Begin at the first line of the records below and, please, give each line again exactly until the line with "- dGMP <=> dGDP." is included.

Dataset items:

____

## Further reactions
- AMP => Adenine. AMP + H2O <=> Adenine + D-Ribose 5-phosphate (R00182, EC 3.2.2.4). Catalysed by AMP nucleosidase: SS05631_c07810.
- Adenine <=> AMP. AMP + Diphosphate <=> Adenine + 5-Phospho-alpha-D-ribose 1-diphosphate (R00190, EC 2.4.2.7). Catalysed by adenine phosphoribosyltransferase: SS05631_c24310.
- Adenine => Hypoxanthine. Adenine + H2O <=> Hypoxanthine + Ammonia (R01244, EC 3.5.4.2). Catalysed by adenine deaminase: SS05631_c24740.
- Hypoxanthine => IMP. IMP + Diphosphate <=> Hypoxanthine + 5-Phospho-alpha-D-ribose 1-diphosphate (R01132, EC 2.4.2.8). Catalysed by hypoxanthine phosphoribosyltransferase: SS05631_c30630.
- dGTP => Deoxyguanosine. dGTP + H2O <=> Deoxyguanosine + Triphosphate (R01856, EC 3.1.5.1). Catalysed by dGTPase: SS05631_c13060.
- dGMP => Deoxyguanosine. dGMP + H2O <=> Deoxyguanosine + Orthophosphate (R01968, EC 3.1.3.5, 3.1.3.89). Catalysed by 5'/3'-nucleotidase: SS05631_c13170; 5'-nucleotidase: SS05631_c08340, SS05631_c15120; 5'-nucleotidase / UDP-sugar diphosphatase: SS05631_c32590.
- Deoxyguanosine <=> Guanine. Deoxyguanosine + Orthophosphate <=> Guanine + 2-Deoxy-D-ribose 1-phosphate (R01969, EC 2.4.2.1). Catalysed by purine-nucleoside phosphorylase: SS05631_c38870.
- Guanine => GMP. GMP + Diphosphate <=> Guanine + 5-Phospho-alpha-D-ribose 1-diphosphate (R01229, EC 2.4.2.22, 2.4.2.8). Catalysed by hypoxanthine phosphoribosyltransferase: SS05631_c30630; xanthine phosphoribosyltransferase: SS05631_c14790.
- dGMP <=> dGDP. ATP + dGMP <=> ADP + dGDP (R02090, EC 2.7.4.8). Catalysed by guanylate kinase: SS05631_c08780.
- Cytosine => Uracil. Cytosine + H2O <=> Uracil + Ammonia (R00974, EC 3.5.4.1). Catalysed by cytosine/creatinine deaminase: SS05631_b56740.
- Uracil => UMP. UMP + Diphosphate <=> Uracil + 5-Phospho-alpha-D-ribose 1-diphosphate (R00966, EC 2.4.2.9). Catalysed by uracil phosphoribosyltransferase: SS05631_c38900.
- UMP => Uridine. UMP + H2O <=> Uridine + Orthophosphate (R00963, EC 3.1.3.5). Catalysed by 5'/3'-nucleotidase: SS05631_c13170; 5'-nucleotidase / UDP-sugar diphosphatase: SS05631_c32590.
- CMP => Cytidine. CMP + H2O <=> Cytidine + Orthophosphate (R00511, EC 3.1.3.5). Catalysed by 5'/3'-nucleotidase: SS05631_c13170; 5'-nucleotidase / UDP-sugar diphosphatase: SS05631_c32590.
- CMP <=> CDP. ATP + CMP <=> ADP + CDP (R00512, EC 2.7.4.25). Catalysed by CMP/dCMP kinase: SS05631_c40400.
- Cytidine => Uridine. Cytidine + H2O <=> Uridine + Ammonia (R01878, EC 3.5.4.5). Catalysed by cytidine deaminase: SS05631_c38860.
- dUMP => dUDP. ATP + dUMP <=> ADP + dUDP (R02098, EC 2.7.4.9). Catalysed by dTMP kinase: SS05631_c17700.
- dUMP => Deoxyuridine. dUMP + H2O <=> Deoxyuridine + Orthophosphate (R02102, EC 3.1.3.5, 3.1.3.89). Catalysed by 5'/3'-nucleotidase: SS05631_c13170; 5'-nucleotidase: SS05631_c08340, SS05631_c15120; 5'-nucleotidase / UDP-sugar diphosphatase: SS05631_c32590.
- Deoxyuridine => dUMP. ATP + Deoxyuridine <=> ADP + dUMP (R02099, EC 2.7.1.21). Catalysed by thymidine kinase: SS05631_c24660.
- dCMP => Deoxycytidine. dCMP + H2O <=> Deoxycytidine + Orthophosphate (R01664, EC 3.1.3.5, 3.1.3.89). Catalysed by 5'/3'-nucleotidase: SS05631_c13170; 5'-nucleotidase: SS05631_c08340, SS05631_c15120; 5'-nucleotidase / UDP-sugar diphosphatase: SS05631_c32590.
- dCMP <=> dCDP. ATP + dCMP <=> ADP + dCDP (R01665, EC 2.7.4.25). Catalysed by CMP/dCMP kinase: SS05631_c40400.
- Deoxycytidine => Deoxyuridine. Deoxycytidine + H2O <=> Deoxyuridine + Ammonia (R02485, EC 3.5.4.5). Catalysed by cytidine deaminase: SS05631_c38860.
- dCTP => dUTP. dCTP + H2O <=> dUTP + Ammonia (R02325, EC 3.5.4.13). Catalysed by dCTP deaminase: SS05631_b50910, SS05631_c01460.
- dTMP => Thymidine. dTMP + H2O <=> Thymidine + Orthophosphate (R01569, EC 3.1.3.5, 3.1.3.89). Catalysed by 5'/3'-nucleotidase: SS05631_c13170; 5'-nucleotidase: SS05631_c08340, SS05631_c15120; 5'-nucleotidase / UDP-sugar diphosphatase: SS05631_c32590.
- Thymidine => dTMP. ATP + Thymidine <=> ADP + dTMP (R01567, EC 2.7.1.21). Catalysed by thymidine kinase: SS05631_c24660.
- Thymidine <=> Thymine. Thymidine + Orthophosphate <=> Thymine + 2-Deoxy-D-ribose 1-phosphate (R01570, EC 2.4.2.4). Catalysed by thymidine phosphorylase: SS05631_c38880.
- dTTP => dTMP. dTTP + H2O <=> dTMP + Diphosphate (R11323, EC 3.6.1.9, 3.6.1.-). Catalysed by nucleoside triphosphate diphosphatase: SS05631_c12480; nucleoside triphosphate pyrophosphatase: SS05631_c02220, SS05631_c37710.
- Adenosine <=> Adenine. Adenosine + Orthophosphate <=> Adenine + alpha-D-Ribose 1-phosphate (R01561, EC 2.4.2.1). Catalysed by purine-nucleoside phosphorylase: SS05631_c38870; purine-nucleoside/S-methyl-5'-thioadenosine phosphorylase / adenosine deaminase: SS05631_c24140.
- Xanthine => Xanthosine 5'-phosphate. Xanthosine 5'-phosphate + Diphosphate <=> Xanthine + 5-Phospho-alpha-D-ribose 1-diphosphate (R02142, EC 2.4.2.22, 2.4.2.8). Catalysed by hypoxanthine phosphoribosyltransferase: SS05631_c30630; xanthine phosphoribosyltransferase: SS05631_c14790.
- Xanthosine 5'-phosphate => Xanthosine. Xanthosine 5'-phosphate + H2O <=> Xanthosine + Orthophosphate (R02719, EC 3.1.3.5). Catalysed by 5'/3'-nucleotidase: SS05631_c13170; 5'-nucleotidase / UDP-sugar diphosphatase: SS05631_c32590.
- Xanthosine <=> Xanthine. Xanthosine + Orthophosphate <=> Xanthine + alpha-D-Ribose 1-phosphate (R02297, EC 2.4.2.1). Catalysed by purine-nucleoside phosphorylase: SS05631_c38870.
- ATP => AMP. ATP + H2O <=> AMP + Diphosphate (R00087, EC 3.6.1.9). Catalysed by nucleoside triphosphate diphosphatase: SS05631_c12480.
- GTP => GMP. GTP + H2O <=> GMP + Diphosphate (R00426, EC 3.6.1.9). Catalysed by nucleoside triphosphate diphosphatase: SS05631_c12480.
- UTP => UMP. UTP + H2O <=> UMP + Diphosphate (R00662, EC 3.6.1.9, 3.6.1.-). Catalysed by nucleoside triphosphate diphosphatase: SS05631_c12480; nucleoside triphosphate pyrophosphatase: SS05631_c02220, SS05631_c37710.
- CTP => CMP. CTP + H2O <=> CMP + Diphosphate (R00515, EC 3.6.1.9, 3.6.1.-). Catalysed by nucleoside triphosphate diphosphatase: SS05631_c12480; nucleoside triphosphate pyrophosphatase: SS05631_c02220, SS05631_c37710.
- XTP => Xanthosine 5'-phosphate. XTP + H2O <=> Xanthosine 5'-phosphate + Diphosphate (R02720, EC 3.6.1.66). Catalysed by XTP/dITP diphosphohydrolase: SS05631_c00070.
- dIDP <=> dITP. ATP + dIDP <=> ADP + dITP (R03530, EC 2.7.4.6). Catalysed by nucleoside-diphosphate kinase: SS05631_c08950.
- dITP => 2'-Deoxyinosine 5'-phosphate. dITP + H2O <=> 2'-Deoxyinosine 5'-phosphate + Diphosphate (R03531, EC 3.6.1.66). Catalysed by XTP/dITP diphosphohydrolase: SS05631_c00070.
- 2'-Deoxyinosine 5'-phosphate => Deoxyinosine. 2'-Deoxyinosine 5'-phosphate + H2O <=> Deoxyinosine + Orthophosphate (R12958, EC 3.1.3.5, 3.1.3.89). Catalysed by 5'/3'-nucleotidase: SS05631_c13170; 5'-nucleotidase: SS05631_c08340, SS05631_c15120; 5'-nucleotidase / UDP-sugar diphosphatase: SS05631_c32590.
- Deoxyinosine <=> Hypoxanthine. Deoxyinosine + Orthophosphate <=> Hypoxanthine + 2-Deoxy-D-ribose 1-phosphate (R02748, EC 2.4.2.1). Catalysed by purine-nucleoside phosphorylase: SS05631_c38870.
- IDP <=> ITP. ATP + IDP <=> ADP + ITP (R00722, EC 2.7.4.6). Catalysed by nucleoside-diphosphate kinase: SS05631_c08950.
- dAMP <=> dADP. ATP + dAMP <=> ADP + dADP (R01547, EC 2.7.4.3). Catalysed by adenylate kinase: SS05631_c11490.
- dAMP => Deoxyadenosine. dAMP + H2O <=> Deoxyadenosine + Orthophosphate (R02088, EC 3.1.3.5, 3.1.3.89). Catalysed by 5'/3'-nucleotidase: SS05631_c13170; 5'-nucleotidase: SS05631_c08340, SS05631_c15120; 5'-nucleotidase / UDP-sugar diphosphatase: SS05631_c32590.
- Deoxyadenosine => Deoxyinosine. Deoxyadenosine + H2O <=> Deoxyinosine + Ammonia (R02556, EC 3.5.4.4). Catalysed by adenosine deaminase: SS05631_c38910.
- Deoxyadenosine <=> Adenine. Deoxyadenosine + Orthophosphate <=> Adenine + 2-Deoxy-D-ribose 1-phosphate (R02557, EC 2.4.2.1). Catalysed by purine-nucleoside phosphorylase: SS05631_c38870.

____

The answer:
## Further reactions
- AMP => Adenine. AMP + H2O <=> Adenine + D-Ribose 5-phosphate (R00182, EC 3.2.2.4). Catalysed by AMP nucleosidase: SS05631_c07810.
- Adenine <=> AMP. AMP + Diphosphate <=> Adenine + 5-Phospho-alpha-D-ribose 1-diphosphate (R00190, EC 2.4.2.7). Catalysed by adenine phosphoribosyltransferase: SS05631_c24310.
- Adenine => Hypoxanthine. Adenine + H2O <=> Hypoxanthine + Ammonia (R01244, EC 3.5.4.2). Catalysed by adenine deaminase: SS05631_c24740.
- Hypoxanthine => IMP. IMP + Diphosphate <=> Hypoxanthine + 5-Phospho-alpha-D-ribose 1-diphosphate (R01132, EC 2.4.2.8). Catalysed by hypoxanthine phosphoribosyltransferase: SS05631_c30630.
- dGTP => Deoxyguanosine. dGTP + H2O <=> Deoxyguanosine + Triphosphate (R01856, EC 3.1.5.1). Catalysed by dGTPase: SS05631_c13060.
- dGMP => Deoxyguanosine. dGMP + H2O <=> Deoxyguanosine + Orthophosphate (R01968, EC 3.1.3.5, 3.1.3.89). Catalysed by 5'/3'-nucleotidase: SS05631_c13170; 5'-nucleotidase: SS05631_c08340, SS05631_c15120; 5'-nucleotidase / UDP-sugar diphosphatase: SS05631_c32590.
- Deoxyguanosine <=> Guanine. Deoxyguanosine + Orthophosphate <=> Guanine + 2-Deoxy-D-ribose 1-phosphate (R01969, EC 2.4.2.1). Catalysed by purine-nucleoside phosphorylase: SS05631_c38870.
- Guanine => GMP. GMP + Diphosphate <=> Guanine + 5-Phospho-alpha-D-ribose 1-diphosphate (R01229, EC 2.4.2.22, 2.4.2.8). Catalysed by hypoxanthine phosphoribosyltransferase: SS05631_c30630; xanthine phosphoribosyltransferase: SS05631_c14790.
- dGMP <=> dGDP. ATP + dGMP <=> ADP + dGDP (R02090, EC 2.7.4.8). Catalysed by guanylate kinase: SS05631_c08780.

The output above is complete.